Pour que survivent ses meules, le patron de Fallot est allé prospecter des carrières de «pierre alimentaire», a planché sur un procédé moderne de «rhabillage les meules», c’est ainsi que l’on nomme l’action de retailler la pierre des meules pour qu’elles conservent leurs capacités de broyage. Chaque année, 13 000 visiteurs viennent découvrir le patrimoine et le savoir-faire de cette moutarderie à travers un parcours muséographique et une autre mise en scène plus futuriste sur le site de production actuel. On y hume le parfum réjouissant du condiment en broyant soi-même quelques grains de moutarde avec un peu de vin blanc ou de vinaigre dans un mortier.

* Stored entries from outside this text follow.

2-hexaprenyl-3-methyl-6-methoxy-1,4-benzoquinol (cpd21869) in ModelSEED biochemistry

formula C38H58O3, charge 0, mass 562.0; SMILES COc1cc(O)c(C)c(C/C=C(\C)CC/C=C(\C)CC/C=C(\C)CC/C=C(\C)CC/C=C(\C)CCC=C(C)C)c1O; InChIKey ATQQULXELMEJIX-NSUIJKAQSA-N

Synonyms: 2-all-trans-hexaprenyl-6-methoxy-3-methyl-1,4-benzoquinol; 3-[(2E,6E,10E,14E,18E)-3,7,11,15,19,23-hexamethyltetracosa-2,6,10,14,18,22-hexaen-1-yl]-5-methoxy-2-methylbenzene-1,4-diol; 3-hexaprenyl-2-methyl-5-methoxy-1,4-benzoquinol; 5-demethoxyubiquinol-6; 5-methoxy-2-methyl-3-hexaprenylhydroquinone; 5-methoxy-2-methyl-3-hexaprenylquinol; 6-methoxy-3-methyl-2-all-trans-hexaprenyl-1,4-benzoquinol; 6-methoxy-3-methyl-2-hexaprenyl-1,4-benzoquinol

MetaCyc 2-HEXAPRENYL-3-METHYL-6-METHOXY-14-BENZ; ChEBI 61473

Formed in:
- S-Adenosyl-L-methionine + 2-methoxy-6-all trans-hexaprenyl-2-methoxy-1,4-benzoquinol <=> S-Adenosyl-homocysteine + H+ + 2-hexaprenyl-3-methyl-6-methoxy-1,4-benzoquinol (rxn22108, EC 2.1.1.201)
- NADPH + H+ + 2-Hexaprenyl-3-methyl-6-methoxy-1,4-benzoquinone => NADP + 2-hexaprenyl-3-methyl-6-methoxy-1,4-benzoquinol (rxn36779, EC 1.6.5.2)
- NADH + H+ + 2-Hexaprenyl-3-methyl-6-methoxy-1,4-benzoquinone => NAD + 2-hexaprenyl-3-methyl-6-methoxy-1,4-benzoquinol (rxn36780, EC 1.6.5.2)
- O2 + 5 H+ + 4 Reduced-ferredoxins + 2-hexaprenyl-3-methyl-6-methoxyaminophenol <=> H2O + NH3 + 2-hexaprenyl-3-methyl-6-methoxy-1,4-benzoquinol + 4 Oxidized-ferredoxins (rxn41750)
Consumed in:
- O2 + 2-hexaprenyl-3-methyl-6-methoxy-1,4-benzoquinol + Donor-H2 <=> H2O + 2-hexaprenyl-3-methyl-5-hydroxy-6-methoxy-1,4-benzoquinol + Acceptor (rxn26751, EC 1.14.-.-)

Puis l’on s’en va caresser une monumentale jarre de grès qui conservait le verjus ; contempler le gros tonneau ventru du malaxeur chassant les bulles d’air de la moutarde pour ne pas qu’elle s’oxyde.

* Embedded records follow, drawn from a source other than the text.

Multiple anti-apoptotic targets of the PI3K-Akt survival pathway are activated by epoxyeicosatrienoic acids to protect cardiomyocytes from hypoxia/anoxia
Multiple anti-apoptotic targets of the PI3K-Akt survival pathway are activated by epoxyeicosatrienoic acids to protect cardiomyocytes from hypoxia/anoxia. Anuradha Dhanasekaran, et al. Am J Physiol Heart Circ Physiol. ;294(2):H724-H735. PMC2443685, F12

We have reported that pretreatment with EET increases (i) PI3K activity (ii) phosphorylation of Akt (iii) phosphorylation of BAD (iv) intracellular XIAP and (v) inhibition of activity of caspases-9. Each of these events decreases activity of caspase 3, a late effector, to protect the cardiomyocyte from apoptosis by HR. These targets are known to align in a signaling cascade as illustrated in the schematic. It should be noted that the results do not implicate absence of other pro-survival or mitotic pathways that may also be targeted by EETs.

Text mining of the figure suggests these Homo sapiens genes: BAD, AKT2, EXOSC1, AKT3, AKT1, XIAP, YWHAQ
A drug

Properties:
Formula: C14H18N2
Exact mass: 214.1470
Mol weight: 214.31

Efficacy:
Antidepressant

The drug described above: Cyclindole (USAN)
KEGG drug D03619
Also called: Ciclindole (INN)

Cross-references:
CAS: 32211-97-5
PubChem: 17397724
LigandBox: D03619
J-GLOBAL: J19.791B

Relance. Avant de s’attarder sur une assiette de gourmandises qui permettent de goûter les moutardes Fallot au pain d’épices de Dijon, au cassis, à l’estragon. Avec un dé de jambon persillé, on s’est longuement attardé sur la «moutarde de Bourgogne» que la maison Fallot fabrique avec des graines de moutarde cultivées en Bourgogne et du vin blanc aligoté de Bourgogne. Ce petit chef-d’œuvre condimentaire, qui bénéficie d’une Indication géographie protégée (IGP), s’inscrit dans une démarche collective de relance de la culture de la moutarde en Bourgogne alors qu’une grande partie de la production provient du Canada. Pour cette moutarde de Bourgogne, on est allé commander chez le boucher quatre belles tranches de jarret de veau (façon osso bucco) que l’on va préparer avec les ingrédients suivants : deux oignons rouges ; deux carottes, une branche de céleri ; un verre de vin blanc ; un verre de bouillon de viande ; quatre tranches de pain d’épices, sel, poivre, farine, beurre et huile d’olive. Farinez les tranches de veau et faites-les dorer au beurre dans une grande poêle. Réservez. Epluchez les oignons, les carottes, le céleri et tailler en julienne. Emiettez les tranches de pain d’épices. Faites revenir les légumes à l’huile d’olive dans une cocotte. Ajoutez le vin blanc, le bouillon de viande, trois cuillères à soupe de moutarde et le pain d’épices. Mélangez et incorporez les tranches de viande. Laissez mijoter à feu doux une heure en remuant de temps en temps en partant du fond de la cocotte. Si vous souhaitez une saveur plus piquante, vous pouvez rajouter une cuillère à soupe de moutarde en fin de cuisson. Et n’oubliez pas que la graine de moutarde noire ou brune, que l’on se procure dans les épiceries orientales, est une magnifique épice en soi pour égayer une poêlée de carottes, un gratin de légumes racines (navets, panais, carottes), parfumer une sauce à la crème accompagnant un poisson ou une viande blanche.
(1) Moutarderie Fallot, 31, rue du Faubourg Bretonnière 21200 Beaune, 03 80 22 10 02, Fallot.com. Renseignements également à l’Office du tourisme de Beaune, 03 80 26 21 33.